Please set down every record exactly as it appears below.

Records from a collection
════════

DUS4L
Homo sapiens, CM4AI KOLF21J CRISPRi Gene Perturbation Atlas, Harmonizome

Up-regulated genes (215):
ACLY, ALLC, ALPG, AMER3, ANKRD30A, ANKRD33, ARF4, ARHGEF38, ARL4A, ASTL, BACH2, BLNK, BMP3, C11orf91, C22orf31, C2orf80, C5, CALHM3, CCDC122, CCDC186, CD300A, CDHR4, CDS1, CEACAM16, CEP295NL,
CES5A, CFAP276, CFAP77, CFI, CHRM4, CHRNA6, CIMAP1B, CIMIP4, CIMIP6, CLDN16, CNGB1, CNTROB, COXFA4L2, CRACR2A, CTAGE9, DDR2, DERPC, DGUOK, DNASE1L3, DRC5, DUOXA1, EARS2, ELAVL4, ENTPD7, ERMAP,
EVC2, EVPL, FABP9, FADS6, FAM237A, FAM241A, FAM3D, FAM81B, FAM90A12, FGF21, FOLR1, FOLR2, FRK, GCOM1, GFRAL, GGT5, GIMAP4, GJA5, GPR12, GPR22, GPR25, GPR87, GRB7, GRIN1, GRXCR1,
GSC2, HAPLN2, HCRT, HNRNPA3, HRCT1, HRG, HSD17B13, HSD17B7, HSPA12A, HUS1B, IFIT1B, IFNL4, IFT57, IGF2R, IL17REL, IL2RG, KCNJ4, KCTD4, KLK15, KLK3, KRT34, LAPTM5, LDHC, LGALS13, LIX1,
LOC124906010, LRRC14B, LRRC4C, LSP1, LY6G6C, LYZ, MARS1, MAS1, MCM3AP, MOS, MOV10L1, MS4A4E, MS4A8, MYOM3, NDRG1, NEU4, NMUR2, NPFFR1, NWD1, OIT3, OR13G1, OR2J2, OR2L2, OR3A3, OXER1,
PARP15, PATE1, PAX7, PCDHA7, PCDHAC2, PCDHGA4, PCGF2, PDE7B, PLD3, PMIS2, POLL, PRR18, PRSS38, PRSS57, PTCD3, PTPN11, PTPN23, RAB7B, RAET1E, RARB, RD3, REELD1, RFX6, RGS11, RPAP1,
S100B, SBK3, SCG2, SDHAF1, SDR16C5, SELL, SERPINB11, SERTM2, SFTPD, SGPP2, SKOR2, SLAIN1, SLC10A5, SLC18A1, SLC22A10, SLC22A14, SLC34A2, SLC66A1, SLC6A20, SLITRK1, SNX20, SNX6, SP6, SPAM1, SPATA4,
SPDYE4, SRM, SRMS, SRP72, STOML1, STRADB, STX4, STYXL2, SULT2A1, SULT6B1, TAS2R60, TCN1, TCN2, TEX50, TLR1, TLR9, TMEM151A, TMEM156, TMPRSS6, TPBG, TPH1, TPRX1, TRAPPC9, TRIM31, TRPC7,
UGT2B15, VCX3B, VDAC3, VMAC, VMO1, WT1, XCR1, ZBTB22, ZIC4, ZNF205, ZNF385D, ZNF593OS, ZNF831, ZNHIT6, ZPLD1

════════

Task response:
DUS4L
Homo sapiens, CM4AI KOLF21J CRISPRi Gene Perturbation Atlas, Harmonizome

Up-regulated genes (215):
ACLY, ALLC, ALPG, AMER3, ANKRD30A, ANKRD33, ARF4, ARHGEF38, ARL4A, ASTL, BACH2, BLNK, BMP3, C11orf91, C22orf31, C2orf80, C5, CALHM3, CCDC122, CCDC186, CD300A, CDHR4, CDS1, CEACAM16, CEP295NL,
CES5A, CFAP276, CFAP77, CFI, CHRM4, CHRNA6, CIMAP1B, CIMIP4, CIMIP6, CLDN16, CNGB1, CNTROB, COXFA4L2, CRACR2A, CTAGE9, DDR2, DERPC, DGUOK, DNASE1L3, DRC5, DUOXA1, EARS2, ELAVL4, ENTPD7, ERMAP,
EVC2, EVPL, FABP9, FADS6, FAM237A, FAM241A, FAM3D, FAM81B, FAM90A12, FGF21, FOLR1, FOLR2, FRK, GCOM1, GFRAL, GGT5, GIMAP4, GJA5, GPR12, GPR22, GPR25, GPR87, GRB7, GRIN1, GRXCR1,
GSC2, HAPLN2, HCRT, HNRNPA3, HRCT1, HRG, HSD17B13, HSD17B7, HSPA12A, HUS1B, IFIT1B, IFNL4, IFT57, IGF2R, IL17REL, IL2RG, KCNJ4, KCTD4, KLK15, KLK3, KRT34, LAPTM5, LDHC, LGALS13, LIX1,
LOC124906010, LRRC14B, LRRC4C, LSP1, LY6G6C, LYZ, MARS1, MAS1, MCM3AP, MOS, MOV10L1, MS4A4E, MS4A8, MYOM3, NDRG1, NEU4, NMUR2, NPFFR1, NWD1, OIT3, OR13G1, OR2J2, OR2L2, OR3A3, OXER1,
PARP15, PATE1, PAX7, PCDHA7, PCDHAC2, PCDHGA4, PCGF2, PDE7B, PLD3, PMIS2, POLL, PRR18, PRSS38, PRSS57, PTCD3, PTPN11, PTPN23, RAB7B, RAET1E, RARB, RD3, REELD1, RFX6, RGS11, RPAP1,
S100B, SBK3, SCG2, SDHAF1, SDR16C5, SELL, SERPINB11, SERTM2, SFTPD, SGPP2, SKOR2, SLAIN1, SLC10A5, SLC18A1, SLC22A10, SLC22A14, SLC34A2, SLC66A1, SLC6A20, SLITRK1, SNX20, SNX6, SP6, SPAM1, SPATA4,
SPDYE4, SRM, SRMS, SRP72, STOML1, STRADB, STX4, STYXL2, SULT2A1, SULT6B1, TAS2R60, TCN1, TCN2, TEX50, TLR1, TLR9, TMEM151A, TMEM156, TMPRSS6, TPBG, TPH1, TPRX1, TRAPPC9, TRIM31, TRPC7,
UGT2B15, VCX3B, VDAC3, VMAC, VMO1, WT1, XCR1, ZBTB22, ZIC4, ZNF205, ZNF385D, ZNF593OS, ZNF831, ZNHIT6, ZPLD1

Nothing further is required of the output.